Miglior film: Il Discorso del Re

Miglior film britannico: Il Discorso del Re (Tom Hooper, David Seidler, Iain Canning, Emile Sherman, Gareth Unwin)

– Miglior debutto di un regista, sceneggiatore o produttore inglese: Chris Morris (Four Lions)

Miglior regia: David Fincher per The Social Network

Miglior Attore: Colin Firth (Il Discorso del Re)

Miglior Attrice: Natalie Portman (Black Swan)

– Miglior Attore non protagonista: Geoffrey Rush (Il Discorso del Re)

Miglior Attrice non protagonista: Helena Bonham Carter (Il Discorso del Re)

– Miglior sceneggiatura originale: Il Discorso del Re (David Seidler)

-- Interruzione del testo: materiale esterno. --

A KEGG organism pathway
Organism: Ctenopharyngodon idella (grass carp) (Eukaryotes > Animals > Fishes > Cypriniformes)

[Interactions and regulation (reference wiring, genes placed by orthology)]
rfng activates and inhibits notch1a/notch2/notch3.
notch1a/notch2/notch3 activates dtx3 group (dtx3, dtx2, dtx4a, dtx3lb.2, si:dkey-3h3.3, 127515948 [DTX], 127516217 [DTX], 127517459 [DTX], 127517460 [DTX]).
notch1a/notch2/notch3 is linked to rbpjl/rbpjb/rbpja via Notch intracellular domain.
rbpjl/rbpjb/rbpja induces expression of hes4 group (hes4, hes1, her12, her2, 127504918 [HES5], 127522532 [HES5], 127522755 [HES5]) and heyl/hey1/hey2.
rbpjl/rbpjb/rbpja binds snw1.
dlc/dll4 activates notch1a/notch2/notch3.
jag2b/jag2a activates and inhibits notch1a/notch2/notch3.
adam17b activates notch1a/notch2/notch3.
itcha/127505136 [ITCH]/127505588 [ITCH] inhibits notch1a/notch2/notch3 by ubiquitination.
The complex of aph1b/zgc:114200 + psen1/psen2 + psenen + ncstn activates notch1a/notch2/notch3.
The complex of crebbpb group (crebbpb, ep300b, crebbpa, ep300a) + maml1/zmp:0000001236/maml3 activates rbpjl/rbpjb/rbpja.
dvl3a group (dvl3a, dvl1a, dvl2, dvl1b, 127499988 [DVL], 127512658 [DVL]) inhibits notch1a/notch2/notch3.
si:ch1073-335m2.2 inhibits rbpjl/rbpjb/rbpja.
The complex of hdac1 + ctbp2a group (ctbp2a, ctbp2l, 127494027 [CTBP], 127494069 [CTBP]) inhibits rbpjl/rbpjb/rbpja.
hes4/hes1 inhibits rbpjl/rbpjb/rbpja.
The complex of hdac1 + tle3b/tle2a/tle2b inhibits rbpjl/rbpjb/rbpja.
The complex of hdac1 + cirsr + ncor2 inhibits rbpjl/rbpjb/rbpja.
atxn1a/atxn1l inhibits rbpjl/rbpjb/rbpja.

[Genes]
dvl3a (127497237): segment polarity protein dishevelled [K02353]
127499988: segment polarity protein dishevelled [K02353]
dvl1a (127504473): segment polarity protein dishevelled [K02353]
127512658: segment polarity protein dishevelled [K02353]
dvl2 (127516199): segment polarity protein dishevelled [K02353]
dvl1b (127522453): segment polarity protein dishevelled [K02353]
notch1a (127503610): neurogenic locus notch homolog protein 1 [K02599]
127494027: C-terminal binding protein [K04496; EC 1.1.1.428]
127494069: C-terminal binding protein [K04496; EC 1.1.1.428]
ctbp2a (127498887): C-terminal binding protein [K04496; EC 1.1.1.428]
ctbp2l (127523934): C-terminal binding protein [K04496; EC 1.1.1.428]
tle3b (127515220): groucho [K04497]
tle2a (127520474): groucho [K04497]
tle2b (127520475): groucho [K04497]
crebbpb (127507819): LOW QUALITY PROTEIN: CREB binding protein b [K04498; EC 2.3.1.48]
ep300b (127509763): histone acetyltransferase p300 isoform X1 [K04498; EC 2.3.1.48]
crebbpa (127520672): CREB-binding protein isoform X1 [K04498; EC 2.3.1.48]
ep300a (127524081): histone acetyltransferase p300 isoform X1 [K04498; EC 2.3.1.48]
psen1 (127498783): presenilin 1 [K04505; EC 3.4.23.-]
psen2 (127521384): presenilin 2 [K04522; EC 3.4.23.-]
127505136: E3 ubiquitin-protein ligase Itchy-like isoform X1 [K05632; EC 2.3.2.26]
127505588: E3 ubiquitin-protein ligase Itchy-like isoform X1 [K05632; EC 2.3.2.26]
itcha (127513935): itchy E3 ubiquitin protein ligase a isoform X1 [K05632; EC 2.3.2.26]
rfng (127523901): beta-1,3-N-acetylglucosaminyltransferase radical fringe [K05948; EC 2.4.1.222]
dlc (127495954): delta-like protein C [K06051]
dll4 (127502003): delta-like protein 4 [K06051]
rbpjl (127514392): recombining binding protein suppressor of hairless-like protein [K06053]
rbpjb (127516391): recombination signal binding protein for immunoglobulin kappa J region b [K06053]
rbpja (127518742): recombination signal binding protein for immunoglobulin kappa J region a isoform X1 [K06053]
hes4 (127505363): hairy-related 9 [K06054]
hes1 (127514702): hairy-related 6 [K06054]
127504918: transcription factor HES-5-like isoform X1 [K06055]
her12 (127504919): hairy-related 12 isoform X1 [K06055]
127522532: transcription factor HES-5-like [K06055]
her2 (127522754): hairy-related 2 [K06055]
127522755: transcription factor HES-5-like [K06055]
dtx3 (127504676): probable E3 ubiquitin-protein ligase DTX3 isoform X1 [K06058; EC 2.3.2.27]
si:dkey-3h3.3 (127512313): E3 ubiquitin-protein ligase DTX3L [K06058; EC 2.3.2.27]
dtx2 (127512374): probable E3 ubiquitin-protein ligase DTX2 isoform X1 [K06058; EC 2.3.2.27]
dtx4a (127515807): E3 ubiquitin-protein ligase DTX4a isoform X1 [K06058; EC 2.3.2.27]
127515948: E3 ubiquitin-protein ligase DTX4-like [K06058; EC 2.3.2.27]
127516217: E3 ubiquitin-protein ligase DTX4-like [K06058; EC 2.3.2.27]
127517459: E3 ubiquitin-protein ligase DTX1-like isoform X1 [K06058; EC 2.3.2.27]
127517460: E3 ubiquitin-protein ligase DTX1-like [K06058; EC 2.3.2.27]
dtx3lb.2 (127523066): E3 ubiquitin-protein ligase DTX3L isoform X1 [K06058; EC 2.3.2.27]
adam17b (127502958): disintegrin and metalloproteinase domain-containing protein 17 isoform X1 [K06059; EC 3.4.24.86]
maml1 (127494209): mastermind [K06061]
zmp:0000001236 (127495336): mastermind [K06061]
maml3 (127516488): mastermind [K06061]
snw1 (127502731): SNW domain-containing protein 1 [K06063]
ncor2 (127518086): nuclear receptor co-repressor 2 [K06065]
cirsr (127518962): CBF1 interacting corepressor [K06066]
hdac1 (127500811): histone deacetylase 1/2 [K06067; EC 3.5.1.98]
psenen (127495961): presenilin enhancer 2 [K06170]
ncstn (127496209): nicastrin [K06171]
aph1b (127516049): gamma-secretase subunit APH-1 [K06172]
zgc:114200 (127521128): gamma-secretase subunit APH-1 [K06172]
heyl (127501066): hairy/enhancer-of-split related with YRPW motif-like protein [K09091]
hey1 (127501555): hairy/enhancer-of-split related with YRPW motif protein 1 [K09091]
hey2 (127502446): hairy/enhancer-of-split related with YRPW motif protein 2 [K09091]
notch2 (127517225): Notch 2 [K20994]
notch3 (127510112): Notch 3 [K20995]
jag2b (127502422): protein jagged-2b isoform X1 [K21635]
jag2a (127525152): protein jagged-2 isoform X1 [K21635]
atxn1a (127500587): ataxin-1a [K23616]
atxn1l (127515165): ataxin-1-like isoform X1 [K23616]
si:ch1073-335m2.2 (127521330): Msx2-interacting protein [K25100]

Name of this pathway: Notch signaling pathway - Ctenopharyngodon idella (grass carp)
KEGG pathway cide04330
Class: Environmental Information Processing > Signal transduction
MapMan bin: Chromatin organisation > post-translational histone modification > histone lysine methylation > histone methylation reader activities > histone H3K36 methylation reader (EML)
Species: Secale cereale
Database: MapMan bin assignment (PLAZA 5.0)
Identifier: 12.3.3.9.2
Parent terms: is a Chromatin organisation > post-translational histone modification > histone lysine methylation > histone methylation reader activities

Genes assigned to this bin (3):
- GWHGASIY025754
- GWHGASIY026851
- GWHGASIY043777
Organism: Bos taurus

Receptors in cell-cell communication lists:
LAG3: listed by ConnectomeDB2025; inferred from the human pair; PMID 24769443
PILRA: listed by ConnectomeDB2025; inferred from the human pair; PMID 24935926
TYROBP (TYRO protein tyrosine kinase-binding protein): listed by ConnectomeDB2025; inferred from the human pair; PMID 26943817

Ligand: CLEC4G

– Miglior sceneggiatura adattata: The Social Network (Aaron Sorkin)

Miglior film non in lingua straniera: Uomini che odiano le donne (Søren Stærmose, Niels Arden Oplev)

Miglior film d’animazione: Toy Story 3

Miglior colonna sonora: Il Discorso del re (Alexandre Desplat)

– Miglior fotografia: Il Grinta (Roger Deakins)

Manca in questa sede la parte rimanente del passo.